[[ Data for the task open ]]

# Zpz_sc03663.1.g00040.1.am.mk targets (part 7 of 15)

Organism: Zoysia pacifica
Source: PlantRegMap

Genes with the motif in their promoter, continued:
Zpz_sc00077.1.g00820.1.am.mkhc, Zpz_sc01895.1.g00050.1.sm.mkhc, Zpz_sc03238.1.g00040.1.am.mk, Zpz_sc00412.1.g00300.1.sm.mk, Zpz_sc00001.1.g03260.1.am.mk, Zpz_sc00097.1.g00810.1.am.mk, Zpz_sc00168.1.g00630.1.am.mk, Zpz_sc02035.1.g00120.1.am.mk, Zpz_sc00700.1.g00280.1.am.mk, Zpz_sc02244.1.g00080.1.sm.mk, Zpz_sc02746.1.g00020.1.am.mk, Zpz_sc07072.1.g00020.1.sm.mkhc, Zpz_sc00826.1.g00070.1.am.mk, Zpz_sc00127.1.g00370.1.am.mk, Zpz_sc01254.1.g00180.1.sm.mkhc, Zpz_sc00908.1.g00040.1.am.mk, Zpz_sc00668.1.g00040.1.sm.mk, Zpz_sc00389.1.g00010.1.am.mk, Zpz_sc01101.1.g00200.1.sm.mk, Zpz_sc00040.1.g00660.1.am.mk, Zpz_sc01458.1.g00120.1.sm.mk, Zpz_sc02937.1.g00060.1.sm.mkhc, Zpz_sc07855.1.g00010.1.am.mk, Zpz_sc00522.1.g00260.1.am.mkhc, Zpz_sc00250.1.g00030.1.sm.mk,
Zpz_sc03874.1.g00050.1.am.mk, Zpz_sc00183.1.g00290.1.sm.mkhc, Zpz_sc01009.1.g00030.1.am.mk, Zpz_sc03440.1.g00070.1.am.mk, Zpz_sc01605.1.g00160.1.am.mk, Zpz_sc02664.1.g00050.1.sm.mkhc, Zpz_sc00351.1.g00330.1.am.mkhc, Zpz_sc00607.1.g00270.1.am.mkhc, Zpz_sc00575.1.g00050.1.am.mk, Zpz_sc00174.1.g00100.1.sm.mk, Zpz_sc00915.1.g00010.1.am.mk, Zpz_sc00165.1.g00160.1.sm.mkhc, Zpz_sc00764.1.g00210.1.sm.mkhc, Zpz_sc00429.1.g00130.1.am.mk, Zpz_sc02416.1.g00130.1.sm.mk, Zpz_sc00069.1.g00250.1.sm.mk, Zpz_sc00565.1.g00390.1.sm.mkhc, Zpz_sc01733.1.g00110.1.sm.mk, Zpz_sc02375.1.g00080.1.sm.mkhc, Zpz_sc00667.1.g00020.1.sm.mkhc, Zpz_sc03423.1.g00030.1.am.mkhc, Zpz_sc00833.1.g00080.1.am.mk, Zpz_sc00652.1.g00320.1.am.mkhc, Zpz_sc00793.1.g00150.1.sm.mk, Zpz_sc00171.1.g00390.1.am.mk,
Zpz_sc00579.1.g00300.1.am.mk, Zpz_sc02237.1.g00020.1.am.mk, Zpz_sc00579.1.g00290.1.am.mk, Zpz_sc00536.1.g00130.1.am.mk, Zpz_sc05906.1.g00010.1.am.mk, Zpz_sc00321.1.g00160.1.am.mk, Zpz_sc01012.1.g00110.1.sm.mk, Zpz_sc01834.1.g00090.1.am.mk, Zpz_sc02131.1.g00120.1.sm.mk, Zpz_sc01912.1.g00090.1.sm.mk, Zpz_sc01679.1.g00010.1.am.mk, Zpz_sc01022.1.g00100.1.am.mk, Zpz_sc01094.1.g00040.1.sm.mk, Zpz_sc02095.1.g00120.1.sm.mkhc, Zpz_sc00322.1.g00330.1.sm.mkhc, Zpz_sc00791.1.g00060.1.am.mk, Zpz_sc00443.1.g00340.1.sm.mk, Zpz_sc02913.1.g00060.1.am.mk, Zpz_sc00104.1.g00140.1.am.mk, Zpz_sc00775.1.g00260.1.am.mk, Zpz_sc00871.1.g00110.1.am.mk, Zpz_sc02126.1.g00010.1.am.mkhc, Zpz_sc02864.1.g00030.1.sm.mk, Zpz_sc04744.1.g00020.1.am.mk, Zpz_sc00634.1.g00200.1.am.mk,
Zpz_sc00868.1.g00250.1.sm.mkhc, Zpz_sc00037.1.g00160.1.am.mk, Zpz_sc00229.1.g00030.1.am.mkhc, Zpz_sc02173.1.g00090.1.am.mk, Zpz_sc03284.1.g00010.1.sm.mk, Zpz_sc00238.1.g00110.1.sm.mk, Zpz_sc01232.1.g00010.1.sm.mk, Zpz_sc00866.1.g00110.1.am.mkhc, Zpz_sc01425.1.g00040.1.am.mk, Zpz_sc01579.1.g00130.1.sm.mkhc, Zpz_sc01299.1.g00080.1.sm.mk, Zpz_sc02580.1.g00080.1.sm.mkhc, Zpz_sc00963.1.g00070.1.sm.mkhc, Zpz_sc01914.1.g00010.1.am.mk, Zpz_sc00889.1.g00310.1.sm.mkhc, Zpz_sc00911.1.g00120.1.am.mkhc, Zpz_sc00113.1.g00130.1.sm.mkhc, Zpz_sc00227.1.g00030.1.sm.mkhc, Zpz_sc01974.1.g00080.1.sm.mkhc, Zpz_sc01583.1.g00030.1.am.mk, Zpz_sc03166.1.g00010.1.am.mk, Zpz_sc01160.1.g00230.1.sm.mkhc, Zpz_sc01338.1.g00020.1.am.mkhc, Zpz_sc00235.1.g00010.1.sm.mkhc, Zpz_sc03232.1.g00050.1.sm.mkhc,
Zpz_sc03570.1.g00010.1.sm.mkhc, Zpz_sc02285.1.g00070.1.am.mk, Zpz_sc00678.1.g00110.1.am.mk, Zpz_sc00632.1.g00210.1.am.mk, Zpz_sc00013.1.g00660.1.sm.mkhc, Zpz_sc01662.1.g00050.1.am.mk, Zpz_sc03298.1.g00090.1.am.mk, Zpz_sc00341.1.g00140.1.am.mkhc, Zpz_sc01105.1.g00100.1.sm.mk, Zpz_sc02009.1.g00070.1.sm.mkhc, Zpz_sc00209.1.g00530.1.sm.mk, Zpz_sc01733.1.g00120.1.sm.mkhc, Zpz_sc02012.1.g00190.1.sm.mk, Zpz_sc01549.1.g00030.1.am.mk, Zpz_sc00013.1.g01280.1.sm.mk, Zpz_sc01996.1.g00120.1.sm.mk, Zpz_sc02016.1.g00180.1.sm.mkhc, Zpz_sc00016.1.g00600.1.am.mk, Zpz_sc00887.1.g00100.1.sm.mkhc, Zpz_sc00016.1.g00260.1.sm.mkhc, Zpz_sc00733.1.g00220.1.am.mk, Zpz_sc02060.1.g00080.1.sm.mk, Zpz_sc00368.1.g00380.1.sm.mkhc, Zpz_sc05570.1.g00030.1.sm.mkhc, Zpz_sc02829.1.g00050.1.am.mk,
Zpz_sc02120.1.g00040.1.am.mk, Zpz_sc00024.1.g00040.1.am.mk, Zpz_sc03563.1.g00060.1.am.mk, Zpz_sc00856.1.g00310.1.sm.mk, Zpz_sc00109.1.g00380.1.am.mk, Zpz_sc03573.1.g00030.1.sm.mkhc, Zpz_sc02505.1.g00040.1.am.mkhc, Zpz_sc01578.1.g00190.1.sm.mkhc, Zpz_sc02563.1.g00120.1.am.mk, Zpz_sc01826.1.g00120.1.sm.mkhc, Zpz_sc00614.1.g00150.1.am.mk, Zpz_sc02284.1.g00060.1.am.mk, Zpz_sc00449.1.g00070.1.sm.mkhc, Zpz_sc00029.1.g00600.1.sm.mkhc, Zpz_sc00398.1.g00250.1.sm.mkhc, Zpz_sc00077.1.g00630.1.sm.mk, Zpz_sc00875.1.g00120.1.sm.mkhc, Zpz_sc00003.1.g01630.1.sm.mkhc, Zpz_sc00557.1.g00310.1.sm.mkhc, Zpz_sc00030.1.g00510.1.am.mk, Zpz_sc01068.1.g00120.1.sm.mkhc, Zpz_sc00296.1.g00180.1.am.mk, Zpz_sc00712.1.g00180.1.am.mk, Zpz_sc01120.1.g00140.1.sm.mkhc, Zpz_sc00588.1.g00410.1.sm.mk,
Zpz_sc00745.1.g00070.1.sm.mk, Zpz_sc01723.1.g00080.1.sm.mkhc, Zpz_sc00504.1.g00060.1.am.mk, Zpz_sc00541.1.g00100.1.sm.mkhc, Zpz_sc00040.1.g00630.1.sm.mk, Zpz_sc01783.1.g00020.1.am.mk, Zpz_sc00039.1.g00400.1.am.mk, Zpz_sc00017.1.g01150.1.am.mk, Zpz_sc01232.1.g00150.1.sm.mk, Zpz_sc00274.1.g00400.1.sm.mk, Zpz_sc00013.1.g00490.1.am.mk, Zpz_sc01818.1.g00110.1.am.mk, Zpz_sc02036.1.g00080.1.sm.mkhc, Zpz_sc00368.1.g00330.1.am.mk, Zpz_sc00726.1.g00090.1.am.mk, Zpz_sc00919.1.g00230.1.am.mkhc, Zpz_sc04329.1.g00030.1.am.mk, Zpz_sc00787.1.g00020.1.sm.mk, Zpz_sc01020.1.g00200.1.am.mk, Zpz_sc01192.1.g00200.1.sm.mkhc, Zpz_sc00398.1.g00280.1.sm.mkhc, Zpz_sc01710.1.g00080.1.am.mk, Zpz_sc01784.1.g00070.1.sm.mk, Zpz_sc00208.1.g00380.1.am.mkhc, Zpz_sc03290.1.g00010.1.am.mk,
Zpz_sc01110.1.g00010.1.am.mk, Zpz_sc04033.1.g00020.1.am.mk, Zpz_sc00668.1.g00150.1.sm.mkhc, Zpz_sc00861.1.g00200.1.am.mk, Zpz_sc00186.1.g00120.1.sm.mk, Zpz_sc09077.1.g00010.1.am.mk, Zpz_sc00339.1.g00350.1.am.mk, Zpz_sc00086.1.g00660.1.am.mk, Zpz_sc01397.1.g00010.1.am.mk, Zpz_sc03035.1.g00050.1.am.mk, Zpz_sc00013.1.g00970.1.am.mk, Zpz_sc02227.1.g00030.1.sm.mkhc, Zpz_sc00164.1.g00350.1.am.mk, Zpz_sc01927.1.g00090.1.am.mk, Zpz_sc00999.1.g00180.1.sm.mk, Zpz_sc00422.1.g00310.1.am.mk, Zpz_sc01088.1.g00140.1.am.mkhc, Zpz_sc03091.1.g00020.1.am.mk, Zpz_sc04288.1.g00010.1.am.mk, Zpz_sc02874.1.g00090.1.sm.mk, Zpz_sc00254.1.g00370.1.am.mk, Zpz_sc00268.1.g00360.1.sm.mkhc, Zpz_sc04197.1.g00050.1.am.mk, Zpz_sc00176.1.g00060.1.sm.mk, Zpz_sc00906.1.g00050.1.sm.mkhc,
Zpz_sc00819.1.g00100.1.es.mkhc, Zpz_sc00856.1.g00260.1.am.mk, Zpz_sc00617.1.g00080.1.am.mk, Zpz_sc00050.1.g00290.1.am.mk, Zpz_sc03054.1.g00040.1.sm.mkhc, Zpz_sc05163.1.g00010.1.sm.mkhc, Zpz_sc00541.1.g00090.1.sm.mk, Zpz_sc01189.1.g00040.1.sm.mkhc, Zpz_sc00942.1.g00260.1.am.mk, Zpz_sc02840.1.g00100.1.am.mk, Zpz_sc00007.1.g00840.1.sm.mk, Zpz_sc00124.1.g00150.1.sm.mkhc, Zpz_sc04193.1.g00010.1.am.mk, Zpz_sc00273.1.g00080.1.sm.mkhc, Zpz_sc02916.1.g00010.1.sm.mk, Zpz_sc02548.1.g00010.1.sm.mk, Zpz_sc00547.1.g00050.1.sm.mk, Zpz_sc08154.1.g00010.1.sm.mk, Zpz_sc01160.1.g00120.1.sm.mkhc, Zpz_sc00259.1.g00260.1.am.mk, Zpz_sc00422.1.g00340.1.sm.mk, Zpz_sc02330.1.g00080.1.am.mkhc, Zpz_sc00344.1.g00420.1.sm.mkhc, Zpz_sc03221.1.g00010.1.sm.mk, Zpz_sc00003.1.g00750.1.sm.mkhc,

[[ Data for the task closed ]]

### The problem
Retype, exactly and with nothing added, the lines of the material above from the first through the one that contains "Genes with the".

### Answer section
# Zpz_sc03663.1.g00040.1.am.mk targets (part 7 of 15)

Organism: Zoysia pacifica
Source: PlantRegMap

Genes with the motif in their promoter, continued:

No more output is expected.